Monday, October 9, 2017

Dracula (1979)

Year 9, Day 282 - 10/9/17 -  Movie #2,747

BEFORE: I'm done with another Comic-Con, at least this one was in New York and I didn't have to travel - but now I'm exhausted and I have a cold and I just want to sleep through all of Columbus Day.  But with a little help from DayQuil and Mountain Dew I can stay up for a movie (after a little nap, of course) and thus stay on track.

I've got one more Dracula film tomorrow, made in 1970.  This one was released in 1979, so I'm not going chronologically - but the 1970 film links to the next block, so it's got to come last.  Anyway that puts this one next to the more famous 1931 film with Bela Lugosi, and both films were based on the stage version of "Dracula" rather than from the novel, so this should make for a logical side-by-side comparison.


THE PLOT: In 1913 the charming, seductive and sinister vampire Count Dracula travels to England in search of an immortal bride.

AFTER: While it's definitely the same plot as the 1931 film - Dracula hires a ship to take him and his many coffins to the U.K. - there are still some notable differences.  For example, this film starts out on that ship, with Drac's voyage already in progress.  Why waste time dicking around with exposition in his Transylvanian castle when we can get right to the action and the imminent threat of a vampire heading for a crowded, industrialized nation?  The Count can catch up with Jonathan Harker in England when he moves into Carfax Abbey, the prime real estate that comes with its own cobwebs, so he should feel right at home.
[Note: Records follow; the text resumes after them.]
Ortholog: putative membrane protein
KEGG ortholog K08981

## Functional classification
KEGG Orthology (KO) > Not Included in Pathway or Brite > Poorly characterized > General function prediction only

## Genes in model organisms
Bacillus subtilis subsp. subtilis 168: ydbT
Mycobacterium tuberculosis H37Rv: Rv1226c

## Cross-references
COG: COG3428
Target: GATC
Organism: Homo sapiens
Identifier: O43716
Protein name: Glutamyl-tRNA(Gln) amidotransferase subunit C, mitochondrial

Regulation collected from pathway and interaction resources:
- Binding partners, no direction known: QRSL1 [DIP, HINT, IntAct; PMID 19805282, 33961781]

Intercellular roles and location: intracellular
- HHEX: ARACNe-GTEx, CollecTRI, DoRothEA, ENCODE-proximal, GEREDB, PAZAR; PMID 15047729
- SYF2 (SYF2 pre-mRNA splicing factor): DoRothEA, PAZAR; PMID 21808000
- KRT10: ENCODE-proximal
- FMO5: ENCODE-distal
- WDR74 (WD repeat domain 74): DoRothEA, ENCODE-proximal, PAZAR
- GNG12: DoRothEA, ENCODE-proximal, PAZAR
- TNFRSF1B: DoRothEA, PAZAR; PMID 21808000
- GNB1: DoRothEA, PAZAR; PMID 21808000
- TMEM39B: DoRothEA, PAZAR; PMID 21808000
- PRR15L: ENCODE-distal
- CPN2: DoRothEA, ENCODE-distal, PAZAR
- ALOX5AP: DoRothEA, ENCODE-proximal, PAZAR
- UTP25: DoRothEA, ENCODE-proximal, HOCOMOCO, JASPAR, PAZAR
- NFE2 (nuclear factor, erythroid 2): CollecTRI, ENCODE-proximal, NTNU.Curated; PMID 16763211
- HNRNPR: DoRothEA, PAZAR; PMID 21808000
- FLOT1 (flotillin 1): DoRothEA, ENCODE-proximal, PAZAR
- MMP1: DoRothEA, ENCODE-proximal, PAZAR
- FHL2: DoRothEA, ENCODE-proximal, JASPAR, PAZAR
- EPO: CollecTRI, DoRothEA, DoRothEA-A, ENCODE-distal, ExTRI, HTRI, HTRIdb, NTNU.Curated, TFactS, TRRUST; PMID 11169463, 12223449, 16684536, 8677751
- RCSD1 (RCSD domain containing 1): DoRothEA, ENCODE-proximal, PAZAR
- FAM124B: DoRothEA, ENCODE-proximal, PAZAR
- DOCK9: DoRothEA, ENCODE-proximal, HOCOMOCO, PAZAR
- E2F2: DoRothEA, PAZAR; PMID 21808000
- AR: CollecTRI, DoRothEA, ExTRI, NTNU.Curated, PAZAR, TRRUST; PMID 24423874
- ARRDC4: CollecTRI, DoRothEA, DoRothEA-A, HOCOMOCO, ORegAnno; PMID 22951020
- SLC9A1 (solute carrier family 9 member A1): DoRothEA, PAZAR; PMID 21808000
- FAXDC2: DoRothEA, ENCODE-distal, PAZAR
- NR0B2: ENCODE-distal
- PLEKHG5: DoRothEA, PAZAR; PMID 21808000
- PNP: DoRothEA, ENCODE-proximal, PAZAR
- ANGPTL5: DoRothEA, ENCODE-proximal, PAZAR
- AGFG2: DoRothEA, ENCODE-distal, PAZAR
- C8orf74: DoRothEA, ENCODE-proximal, PAZAR
- CXCL16: ENCODE-distal
- TMEM51: DoRothEA, PAZAR; PMID 21808000
- ZNF595: ENCODE-proximal
- NHSL3: DoRothEA, PAZAR; PMID 21808000
- GRHL3 (grainyhead like transcription factor 3): DoRothEA, PAZAR; PMID 21808000
- SNAP29: ENCODE-proximal
- TSLIG1: DoRothEA, PAZAR; PMID 21808000
- PLA2G2D: DoRothEA, PAZAR; PMID 21808000
- DNAJC11: DoRothEA, PAZAR; PMID 21808000
- DUSP23: DoRothEA, ENCODE-proximal, PAZAR
- AHSG: ENCODE-distal
- PHC2: DoRothEA, PAZAR; PMID 21808000
- BMX: DoRothEA, ENCODE-proximal, PAZAR
- SDF2L1: ENCODE-proximal
- NEK6: DoRothEA, ENCODE-distal, PAZAR
- LPCAT2: DoRothEA, ENCODE-proximal, PAZAR
- RNF19B: DoRothEA, PAZAR; PMID 21808000
- TMEM91 (transmembrane protein 91): DoRothEA, ENCODE-proximal, HOCOMOCO, PAZAR
- RHOBTB3: DoRothEA, ENCODE-proximal, PAZAR
- SPINK4: DoRothEA, ORegAnno; PMID 22951020
- HES1: DoRothEA, ENCODE-proximal, PAZAR
- GAPDH: ENCODE-distal
- HIRA: ENCODE-proximal
- TNFRSF19: DoRothEA, ENCODE-proximal, ORegAnno; PMID 22951020
- HK1: DoRothEA, ENCODE-proximal, PAZAR
- MOB1B: ENCODE-proximal
- HDC: ARACNe-GTEx, DoRothEA, ENCODE-proximal, PAZAR
- ACVRL1: ARACNe-GTEx, DoRothEA, ENCODE-distal, ENCODE-proximal, PAZAR
- S100Z: ENCODE-proximal
- S1PR1: DoRothEA, ENCODE-proximal, PAZAR
- SOAT2: ENCODE-distal
- SSH1: DoRothEA, ENCODE-distal, ENCODE-proximal, PAZAR
- DPYSL2: CollecTRI, DoRothEA, PAZAR, TRRUST; PMID 15207709
- MAD2L1BP: ENCODE-proximal
- COL6A3: DoRothEA, ENCODE-distal, PAZAR
- ORMDL3: ENCODE-distal
- CLCN6: ENCODE-proximal
- HLF: ENCODE-distal
- F2RL3: DoRothEA, ORegAnno; PMID 22951020
- SKI: DoRothEA, PAZAR; PMID 21808000
- JUP: DoRothEA, ENCODE-distal, PAZAR
- CD34: ARACNe-GTEx, DoRothEA, ENCODE-distal, HOCOMOCO, PAZAR
- AIF1L: ENCODE-proximal
- ZMYND8: DoRothEA, ENCODE-proximal, PAZAR, ReMap
- TRAF3IP2: DoRothEA, ENCODE-proximal, PAZAR
- QSOX1: ENCODE-distal
- PTP4A2: DoRothEA, PAZAR; PMID 21808000
- [the compound Chloride results in increased abundance of the compound] which results in decreased expression of NEIL1 mRNA (PMID 31390735)
- [the compound Chloride results in increased abundance of the compound] which results in decreased expression of NEIL1 protein (PMID 31390735)
- [the compound Chloride results in increased abundance of the compound] which results in increased expression of NEIL2 mRNA (PMID 35301059)
- [the compound Chloride results in increased abundance of the compound] which results in decreased expression of NEK3 mRNA (PMID 31738976)
- [the compound Chloride results in increased abundance of the compound] which results in increased expression of NEK7 mRNA (PMID 35301059)
- 2-bromopalmitate inhibits the reaction [[the compound Chloride results in increased abundance of the compound] which results in increased palmitoylation of NEK9 protein] (PMID 38195004)
- [the compound Chloride results in increased abundance of the compound] which results in increased expression of NEK9 mRNA (PMID 35301059)
- [the compound Chloride results in increased abundance of the compound] which results in increased palmitoylation of NEK9 protein (PMID 38195004)
- [the compound Chloride results in increased abundance of the compound] which results in increased expression of NENF mRNA (PMID 35301059)
- [the compound Chloride results in increased abundance of the compound] which results in decreased expression of NEUROG3 mRNA (PMID 35301059)
- [the compound Chloride results in increased abundance of the compound] which results in decreased expression of NFAT5 mRNA (PMID 35301059)
- [the compound Chloride results in increased abundance of the compound] which results in decreased expression of NFATC3 mRNA (PMID 35301059)
- [the compound Chloride results in increased abundance of the compound] which results in decreased expression of NFE2L2 protein (PMID 30359721)
- [the compound Chloride results in increased abundance of the compound] which results in increased expression of NFE2L2 mRNA (PMID 34352368, 37325564)
- [the compound Chloride results in increased abundance of the compound] which results in increased expression of NFE2L2 protein (PMID 37325564)
- [the compound Chloride results in increased abundance of the compound] which results in increased ubiquitination of NFE2L2 protein (PMID 33040242)
- [cadmium sulfate results in increased abundance of the compound] which results in increased expression of NFE2L2 protein (PMID 39725363)
- diacetyldichlorofluorescein inhibits the reaction [the compound affects the localization of NFE2L2 protein] (PMID 16959797)
- entacapone inhibits the reaction [[cadmium sulfate results in increased abundance of the compound] which results in increased expression of NFE2L2 protein] (PMID 39725363)
- [the compound Chloride results in increased abundance of the compound] which results in decreased expression of NFIB mRNA (PMID 35301059)
- [the compound Chloride results in increased abundance of the compound] which results in decreased expression of NFIC mRNA (PMID 35301059)
- [the compound Chloride results in increased abundance of the compound] which results in decreased expression of NFIX mRNA (PMID 35301059)
- [the compound analog co-treated with Selenium analog co-treated with zinc sulfide analog] results in decreased expression of NFKB2 mRNA (PMID 21481475)
- [the compound analog co-treated with Selenium analog co-treated with zinc sulfide analog] results in increased expression of NFKBIA mRNA (PMID 21481475)
- [the compound Chloride results in increased abundance of the compound] which results in decreased expression of NFKBIA protein (PMID 33040242)
- [the compound Chloride results in increased abundance of the compound] which results in increased phosphorylation of NFKBIA protein (PMID 30478740)
- [the compound Chloride results in increased abundance of the compound] which results in increased ubiquitination of NFKBIA protein (PMID 33040242)
- the compound results in increased phosphorylation of and results in increased degradation of NFKBIA protein (PMID 26514923)
- SB 203580 inhibits the reaction [[the compound Chloride results in increased abundance of the compound] which results in increased phosphorylation of NFKBIA protein] (PMID 30478740)
- [the compound Chloride results in increased abundance of the compound] which results in increased expression of NGRN mRNA (PMID 35301059)
- [the compound Chloride results in increased abundance of the compound] which results in decreased expression of NHERF2 mRNA (PMID 35301059)
- [the compound Chloride results in increased abundance of the compound] which results in decreased expression of NHSL2 mRNA (PMID 35301059)
- [the compound Chloride results in increased abundance of the compound] which results in increased expression of NIBAN2 mRNA (PMID 35301059)
- [the compound Chloride results in increased abundance of the compound] which results in decreased expression of NID1 mRNA (PMID 29741670)
- [the compound Chloride results in increased abundance of the compound] which results in decreased expression of NINL mRNA (PMID 35301059)
- [the compound Chloride results in increased abundance of the compound] which results in decreased expression of NIPAL1 mRNA (PMID 35301059)
- [the compound Chloride results in increased abundance of the compound] which results in decreased expression of NISCH mRNA (PMID 35301059)
- [the compound Chloride results in increased abundance of the compound] which results in decreased expression of NKX2-6 mRNA (PMID 35301059)
- [the compound Chloride results in increased abundance of the compound] which results in decreased expression of NLGN3 mRNA (PMID 35301059)
- [the compound Chloride results in increased abundance of the compound] which results in decreased expression of NLK mRNA (PMID 35301059)
- [the compound Chloride results in increased abundance of the compound] which results in decreased expression of NLRP10 mRNA (PMID 35301059)
- 3-(4-methylphenylsulfonyl)-2-propenenitrile inhibits the reaction [[the compound Chloride results in increased abundance of the compound] which results in increased expression of NLRP3 protein] (PMID 34510229)
- 7-methyl-5-(1-((3-(trifluoromethyl)phenyl)acetyl)-2,3-dihydro-1H-indol-5-yl)-7H-pyrrolo(2,3-d)pyrimidin-4-amine inhibits the reaction [[the compound Chloride results in increased abundance of the compound] which results in increased expression of NLRP3 mRNA] (PMID 37300869)
- 7-methyl-5-(1-((3-(trifluoromethyl)phenyl)acetyl)-2,3-dihydro-1H-indol-5-yl)-7H-pyrrolo(2,3-d)pyrimidin-4-amine inhibits the reaction [[the compound Chloride results in increased abundance of the compound] which results in increased expression of NLRP3 protein] (PMID 37300869)
- Acetylcysteine inhibits the reaction [[the compound Chloride results in increased abundance of the compound] which results in increased expression of NLRP3 mRNA] (PMID 37300869)
- Acetylcysteine inhibits the reaction [[the compound Chloride results in increased abundance of the compound] which results in increased expression of NLRP3 protein] (PMID 34510229, 37300869)
- [the compound Chloride results in increased abundance of the compound] which results in increased expression of NLRP3 mRNA (PMID 34510229, 37300869)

This moves Renfield back to being introduced later in the story, just like in the novel.  But he still ends up in the asylum that's run by Dr. Seward.  Only here Dr. Seward is Lucy's father (in the book she's Lucy Westenra, which was always an odd last name, I thought) and to further simplify things, Mina Murray (later Mina Harker in most versions) becomes Van Helsing's daughter for this film.  You have to remember that the 1931 film was made during very cheaply during the Depression, and there was also a notable recession during the 1970's, so it seems that the production company tried to save some money here by reducing the number of last names.  For a story that only had about a dozen characters to begin with, they whittled the story down here to just about 7 or 8 major roles.

This does give both Dr. Seward and Prof. Van Helsing good reason to take an active role in battling Count Dracula - because their daughters are not safe when there's a horny vampire on the prowl.  And even if they can't save their daughter's lives, they can at least save their souls with a stake through the heart.  But in most of the versions I've seen so far, Lucy is Dracula's first victim and Mina is romantically involved with Jonathan Harker, but they flipped the script here and made Mina the first woman Dracula attacks, and Lucy Seward is engaged to Jonathan.  I'm not sure why this changed, maybe some focus group responded better to the name Lucy, so they gave her the bigger role?

I'm also a little disappointed that they chose to set the action in 1913, where the 1931 film seemed to be set in the present - at least the scenes in London depicted a modern city of the 1930's.  When I imagined the type of Dracula film that could be made in the late 1970's, I pictured Dracula grooving down a NYC sidewalk, like John Travolta in "Saturday Night Fever" - it's not a big leap from that cape he wears to a disco outfit from that time.  (And this film was directed by John Badham, who also directed "Saturday Night Fever"...)

But it's good to see that production values and special effects were much better in this later remake, at least compared with that 1931 version.  Unfortunately a fake flying bat still looks like a fake flying bat, but at least there's some gore when Dracula bites a neck or tears open a throat, where the Bela Lugosi film had all that take place just out of shot.  And it looked like they shot the sailing scenes on a real working ship, and not just a set.

Starring Frank Langella (last heard in "The Prophet"), Laurence Olivier (last seen in "A Bridge Too Far"), Donald Pleasance (last seen in "Shadows and Fog"), Kate Nelligan (ditto), Trevor Eve, Jan Francis, Tony Haygarth, Teddy Turner.